» TASK ITEM
Retrieve each line that contains the word "nxml" from the entries below.

» THE DATA
Paper: PMC7953493
Gene lists read by software from the paper's tables and supplementary files (Rummagene). Names were converted to human gene symbols, whatever the organism studied; row order is not kept.

Column: BSR-2019-1028_supp.xlsx-Supplementary_1-Supplementary_Table_1
Caption: Supplementary Table S1  Click here for additional data file
Genes (49): SAMD11, RETREG1, IL20RB, ETV6, SP6, TMEM200B, KDM7A, RHOV, LENG9, GCNT2, UBE2R2, TTPAL, IGFBP4, SLC39A8, IFI35, CNRIP1, PSMG1, MLLT6, ARL10, CRTC2, HOMER1, DCAF4, P2RY1, SNN, KIF26A, USP18, HOXA5, SMKR1, CACNG8, PIM3, GRAMD2A, CPSF4, MARVELD1, SNRNP200, PICK1, PRPS1, CMPK1, CEP126, TSEN34, PAPPA2, TRIM56, PBXIP1, TSPAN15, RGS16, SEMA4D, TSSK6, WASF3, LGSN, OTUD7B

Column: BSR-2019-1028_supp.xlsx-Supplementary_1-Unnamed_4
Caption: Supplementary Table S1  Click here for additional data file
Genes (42): CRTC2, TENT5B, UPF3A, TSEN34, NAT14, UBE2R2, RHOV, TSPAN15, WASF3, SPATA2L, PSMG1, PIM3, BBC3, PBXIP1, SNRNP200, TTPAL, IFI35, NADK, DAPP1, SMKR1, KRT34, SPOCD1, RNF223, KIF26A, DLX2, POLD4, TSPOAP1, PPARD, ST6GALNAC1, TMEM200B, USP18, CMPK1, MYDGF, PICK1, RETREG1, DCAF4, CPSF4, SLC39A8, PRPS1, P4HA3, PROSER2, SP6

Column: bsr-40-bsr20191028.nxml--Unnamed_2
Caption: was PSMG1; it showed the most significant change and had the greatest fold decrease (**Table 1**)  Selected candidate gene targets of miR-484 in DU145 and PC-3GenePSMG1CRTC2TSPAN15UPF3ATMEM200BPBXIP1USP18FAM46BNAT14PIM3TTPALDAPP1PPARDTSEN34DLX2SNRNP200BZRAP1SPATA2L
Genes (26): PSMG1, CNRIP1, ARL10, GCNT2, SNRNP200, HOMER1, PBXIP1, USP18, SAMD11, SEMA4D, SNN, TRIM56, GRAMD2A, KDM7A, LGSN, CRTC2, TSEN34, PIM3, CEP126, TTPAL, IGFBP4, ETV6, TSPAN15, PAPPA2, RGS16, TMEM200B

Column: bsr-40-bsr20191028.nxml--Unnamed_5
Genes (18): NAT14, TSEN34, TSPOAP1, DAPP1, TSPAN15, UPF3A, DLX2, PPARD, TTPAL, PIM3, USP18, CRTC2, TENT5B, SNRNP200, PBXIP1, SPATA2L, TMEM200B, PSMG1
Paper: PMC10971686
Source: Rummagene, which extracts columns of genes from supplementary tables. Genes are given as human symbols even where the study used another organism, and not in the table's order.

Column: pcbi.1011944.s002.csv--Unnamed_0
Genes (96): AKT1, AKT2, AKT3, ARAF, ATF2, ATM, BCL2, BRAF, CDKN1A, CDKN2A, CREB1, DUSP1, EGFR, ELK1, FGFR1, FGFR2, FGFR3, FGFR4, FOS, FOXO3, FRS2, GAB1, GADD45A, GADD45B, GADD45G, GRB2, HGF, HIF1A, HRAS, JUN, KRAS, LDHA, LDHB, MAK, MAP2K1, MAP2K2, MAP3K1, MAP3K2, MAP3K3, MAP3K4, MAP3K7, MAPK1, MAPK10, MAPK11, MAPK12, MAPK13, MAPK14, MAPK3, MAPK8, MAPK9, MDM2, MET, MYC, NRAS, PDHA1, PDHA2, PDK1, PIK3CA, PLCG1, PLCG2, PPP2CA, PRKCA, PRKCB, PRKCG, PTEN, RAF1, RPS6KA1, RPS6KA2, RPS6KA3, RPS6KA4, RPS6KA5, RPS6KA6, RPS6KB1, RPS6KB2, SLC16A1, SLC16A3, SLC16A7, SLC16A8, SLC2A1, SLC2A2, SLC2A3, SLC2A4, SMAD2, SMAD3, SMAD4, SOS1, SOS2, SPRY2, TAOK1, TAOK2, TAOK3, TGFA, TGFBR1, TGFBR2, TGFBR3, TP53
Gene lists read by software from the paper's tables and supplementary files (Rummagene). Names were converted to human gene symbols, whatever the organism studied; row order is not kept.

Genes (54): CDH2 KDM6A GRIN1 CACNG2 PTPRT MECP2 CTCF SLC1A3 OPA1 CREBBP RAB3A ATRX KIF11 AP2M1 PVALB APBA2 DLGAP2 UBE3A PTPN11 FOXP1 DDX3X NLGN4X EP300 DYRK1A APP STX1B GAP43 KIF5C EPHB2 CDKL5 TBR1 EFNB1 PTEN PTCH1 EIF4E GRIA1 GPHN CTNND2 KDM5C STXBP1 GRM2 NTF4 GRIN2B NSD1 KRAS GAD1 RIMS1 UNC13A DRD2 GRIA2 FRMPD4 RAC1 BDNF HOMER1
Column: DataSheet1.docx-0-GENE
Caption: Click here for additional data file

Paper: PMC9868658
Genes (534): AANAT, ABCA4, ABCB8, ABLIM3, ABRAXAS1, ABTB3, ACAD9, ACBD7, ACE, ADAMTS10, ADARB2, ADGRD1, AGBL1, AGPAT5, AIFM2, ALDH1A3, ALLC, AMOTL2, AMZ1, ANK1, ANKRD34C, APOBEC3G, APPL2, ARHGAP10, ARID5B, ARK2C, ARL1, ARL10, ARL3, ARL5B, ARSJ, ASAP1, ASB18, ASPSCR1, ATG4D, ATXN7L1, BAHCC1, BAIAP2L1, BAIAP2L2, BCAT1, BMP2, BNC2, BOC, BRINP2, BRSK2, BSX, BTBD17, C1orf159, C1orf35, C1orf87, C4orf36, C9orf152, C9orf50, CA3, CACNA2D1, CACNG8, CALY, CAMKV, CASTOR1, CCDC124, CCDC33, CCDC57, CCNG2, CDH13, CDH23, CDKL2, CEMIP, CENPT, CEP15, CEP72, CFAP144, CFAP418, CGNL1, CHCHD6, CHRDL2, CHRNA4, CISD3, CKAP2L, CLPB, CLPTM1L, CNIH4, CNNM4, CNOT11, COL14A1, COL1A2, COL23A1, COL26A1, COL4A2, COLEC12, COMMD3, CORO2B, COTL1, CPLX1, CPNE4, CPSF4L, CRACR2B, CREB3L2, CRYBA4, CTBS, CUX2, CXXC5, CYP26B1, CYP2C19, CYP2F1, CYP4V2, DAAM1, DBX2, DCLK3, DEDD2, DENND2C, DERA, DHH, DHX34, DIO3, DISP3, DLGAP2, DNAH2, DNAH3, DNAH7, DNAI3, DNAJB13, DNAJB14, DNAJB6, DNMBP, DOCK10, DOT1L, DPP7, DPPA5, DPYS, DRD5, DUSP14, DUSP7, DVL1, DYNC1I2, DYNC2I1, EBF1, EBF2, EBF3, EEF1AKMT2, EEF2K, EIF4A3, ELFN2, EMILIN1, ENGASE, EPAS1, EPHA4, EPHX1, ESRRB, ETV2, EXOSC4, FA2H, FAM174A, FAM20A, FAM53B, FARP2, FASN, FBN1, FBN2, FBP2, FBXL7, FBXO32, FBXO40, FCRLB, FGF3, FHL2, FOXE1, FOXN4, FTL, FZD8, G6PC1, GABRG3, GALNS, GALNTL6, GAREM1, GBF1, GDPD5, GFPT2, GLI3, GLT1D1, GMDS, GOLGB1, GORASP2, GPR153, GPR20, GPR68, GRIN3B, GRK1, HAPLN4, HDHD3, HERC3, HERPUD2, HID1, HIVEP2, HLCS, HMG20B, HMGA2, HMX2, HOMEZ, HOXA6, HOXA7, HS1BP3, HS3ST6, HSD17B2, HSPA4L, HTT, IARS2, IBTK, ICOS, IDH3A, IFITM3, IFT38, IGF1R, IGF2R, IL10RB, IMMP2L, INHBB, INPP5A, IRAK1BP1, IREB2, IRF6, ISM1, ITGA9, JARID2, JPH1, KATNBL1, KAZALD1, KCNE2, KCNJ14, KCNJ5, KCNK1, KCNK12, KCNQ1, KCTD12, KCTD13, KIAA0319L, KIF26A, KIF26B, KIF3A, KIF5C, KL, KLF1, KLF12, KLRG2, KNCN, KNDC1, KPNA6, KRI1, LCOR, LDLRAD3, LGI3, LHFPL3, LMF1, LNPEP, LNX1, LONP1, LOXL3, LPCAT1, LRFN2, LRP1, LRRC4C, LRRN1, MACIR, MACROD1, MAML2, MAP2K2, MAP7, MAP7D1, MAPK13, MAST1, MAST3, MATK, MC3R, MCMBP, MECOM, MED10, MED12L, MEIS1, MEST, METAP1, METTL5, MEX3B, MGST3, MIDN, MIEF1, MITF, MKX, MMP14, MMP25, MNS1, MNT, MRPL58, MT1F, MUC5B, MXD4, MYL5, MYO10, MYO18B, MYOD1, MYT1L, NAA30, NAGLU, NAV2, NCK1, NCKAP1L, NCLN, NEUROD2, NFIX, NHSL3, NID2, NINJ2, NKTR, NLK, NMNAT2, NOL11, NOP14, NOS3, NOTCH3, NPAS2, NPHP4, NPR3, NRF1, NRROS, NSMCE2, NTAN1, NUTM1, OMA1, OR2L13, OR2M3, OR9Q1, OSR1, OTOR, PACS1, PARP1, PARP14, PAX5, PAX9, PBX1, PBX4, PCGF2, PCNT, PCYOX1, PDCD1, PDCL2, PDE11A, PDE4DIP, PDGFRA, PDZD8, PEBP4, PEX12, PEX5L, PIEZO2, PIGK, PIK3CA, PIK3CD, PIP5K1C, PKP3, PLD6, PLEK2, PLEKHM3, PLPBP, PLSCR1, PNP, POC1B, POLE2, POLR2C, POLR2G, POLRMT, POPDC2, POTEH, PPM1F, PPP2CA, PPP2R2C, PPP6R1, PRDM6, PRELID3B, PRPF18, PRPF38B, PRSS16, PRSS3, PSMA2, PTDSS1, PTDSS2, PTGER4, PTGS2, PTH2R, PTK6, PTPN23, PTPRG, PTPRZ1, PZP, RAB12, RAB15, RAB40B, RAD21, RANBP2, RASA3, RAVER2, RAX, RBM12B, RBM15B, RBM44, RBM46, RBM5, RBP4, RGMB, RGS10, RHOQ, RIIAD1, RILPL1, RIMS1, RIN2, RNF130, RNF208, RNF220, ROR2, RORA, RPA1, RPS6KL1, SCAMP5, SCN9A, SDK1, SEMA5B, SEPTIN1, SFRP5, SFSWAP, SGMS2, SH2B2, SH3BP4, SHANK2, SHC3, SHH, SHISA2, SHISA6, SIK3, SLC11A1, SLC13A4, SLC17A9, SLC1A7, SLC22A2, SLC27A3, SLC2A12, SLC34A3, SLC36A2, SLC41A1, SLFN12L, SLX9, SNX27, SOBP, SORL1, SOSTDC1, SPAG4, SPC24, SPTBN4, SRC, SRD5A1, SSUH2, ST14, ST8SIA5, STMN3, STPG1, STRAP, SUPV3L1, TBC1D10B, TBC1D2, TBX10, TCF7L1, TGFBR3, TGIF2, THBS2, TIGD3, TINAGL1, TIPE3, TLE1, TLX2, TM9SF3, TMED9, TMEM132D, TMEM143, TMEM209, TMEM33, TMEM63C, TMTC1, TNFAIP6, TNFRSF13B, TNFRSF1B, TNFRSF4, TRAP1, TRAPPC12, TRIM65, TRIP13, TRPM5, TRPS1, TSNARE1, TSPAN18, TTLL9, TTYH3, TWSG1, UAP1, UHRF2, ULK1, UNC5B, USP13, USP43, UST, UTP6, VWA3B, WDFY1, WDR27, WDR90, WHRN, WNT10A, WNT2B, YBX2, ZBED4, ZBTB2, ZBTB46, ZC3H13, ZC3H7A, ZCCHC14, ZFPM1, ZFR, ZFTA, ZG16B, ZMYM6, ZNF101, ZNF346, ZNF518B, ZNF532, ZNF672, ZNF695, ZNF718, ZNF766, ZNF773, ZNF827
Column: 12863_2018_703_MOESM2_ESM.xlsx-Table_S4-Unnamed_7
Column: JCMM-22-5743-s007.xlsx-Sheet1-Name
Caption: screen out precise and robust DEGs with 140 significantly up‐regulated and 206 down‐regulated (Table **S3**)  Click here for additional data file
Genes (341): CYP2C8 SPINK1 AKR1C1 KLF4 MMP11 GGT6 SMIM24 SCGB2A1 COL11A1 PBK COMP KLK11 ALDH3A1 TMEM171 ERO1B LDHD ADHFE1 LIFR ISLR CHIA SERPINE2 SPINK7 TMEM176A FCGBP ELAPOR1 TRIM29 REG1A B3GNT6 XK CEACAM6 PLA2G1B MT1E ADH7 KCNJ13 FAP GREM1 GPNMB ENTREP1 CPXM1 KLK6 PLA2G7 SULT1C2 LTF SLC26A9 SERPINH1 TENT5C SELENBP1 UGT2B15 KRT23 C6orf58 PKIB GUCY1A1 ADAM28 CHGA ZNF385B ADGRG2 ALDH1A1 OLFM4 SIDT2 TNFRSF11B AZGP1 ADRB2 SLC5A5 ASPN CXCL9 ADTRP SIGLEC11 GATA5 FA2H B3GAT1 COL10A1 EPN3 PRRX1 TFF1 C3 FGA RAB27B C16orf89 PLAAT2 THBS2 CYP3A5 ATP4B MYRIP CHRDL2 DUOX2 CAPN9 ITGBL1 SFRP2 SLC19A3 GC TMED6 SLC9A2 CTSB PGA4 HYAL1 MMP3 SPARC IRX3 KCNJ16 FUT9 DGKD SERPINE1 PMEPA1 CDH17 FBP2 ALDOB RASSF6 ASB11 ESRRG SFRP4 HPGD ACER2 TPX2 ETV4 CHI3L1 CKM SPTSSB FNDC1 FAM3B ST6GALNAC1 MMP7 THY1 GKN1 DPT COL2A1 IL1R2 MAMDC2 AKR7A3 CCNB2 COL6A3 F2RL2 COL5A2 PIK3C2G SCNN1B TMEM238L PDIA2 FBXL13 KLHL23 CLDN1 AQP4 SLC60A1 TGFBI CYSTM1 THBS1 CWH43 CLRN3 NOX4 FAR2 POU2AF1 SOSTDC1 PLLP AKR1B10 PLA2G2A UPK1B AHNAK2 ANXA10 IGFBP7 RAP1GAP EDNRA CKB CST2 APOBEC2 ATP4A LAIR2 VSIG2 HOMER2 MYB COL12A1 DTL CA2 SCNN1G HDC CLDN7 CYP2C18 TRIM50 TREM2 CLIC6 PSCA SULF1 GKN2 MSLN THBS4 ECT2 LUM BGN LIPG RDH12 MFAP2 CA9 FBN1 TIMP1 ARL14 CAMK2N1 ANG RAB31 TNFRSF12A PGC CDK1 TCN1 LY6E HKDC1 VCAN GPRC5A CLDN2 VIL1 HOXB7 PLEKHS1 CKMT2 PBLD OLFML2B SPP1 GUCA2B CLDN3 MAP7D2 CYP2C19 COL1A1 TOP2A B4GALNT3 SLC1A2 GPT2 MMP12 RARRES1 PDILT MUC17 FMO5 COL4A1 CTSE CDH11 DNER HEPH MLPH FN1 MSMB ADH1C SSTR1 MT1H CNTD1 VILL SULT1B1 SLC2A12 GPER1 VSTM2A KIF23 SYTL5 ORM2 PTPRZ1 SERPINF1 OLR1 AMPD1 TYROBP GASK1B SST CCKAR GPRC5C CXCL10 MSR1 ANLN CKS2 CST1 JCHAIN CXCL17 ARPC1B SH3GL2 LYPD6B CTHRC1 COL3A1 CTSK CCKBR PLAC8 VSIG1 BCAS1 GPX8 APLP1 TNFRSF17 MT1M KCNJ15 ESM1 RNASE1 TFF2 INHBA CARNS1 CXCL1 TFCP2L1 S100A10 S100P GHRL TRIP13 CDH3 IL32 CLDN18 ADH1A COL1A2 PIGR ITPKA GPR155 NID2 WNT2 ANXA13 GSTA1 CTSL CYP2C9 CXCL8 NUF2 CCL18 PLAU MYOC CPA2 MUCL3 LIPF MT1G SERPINB5 ETNPPL IRX2 SULF2 NRG4 SRPX2 CEMIP IGFBP2 CAPN13 KCNE2 SMIM5 CLDN4 PXMP2 ACADL SULT2A1 AKR1B15 ALKAL2 AADAC GSTA3 GCNT1 SLC28A2 MMP1 MAL KRT20 FCER1G CHGB TMPRSS2 TREM1 PI3 COL8A1 REG3A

» RESPONSE AREA
Column: bsr-40-bsr20191028.nxml--Unnamed_2
Column: bsr-40-bsr20191028.nxml--Unnamed_5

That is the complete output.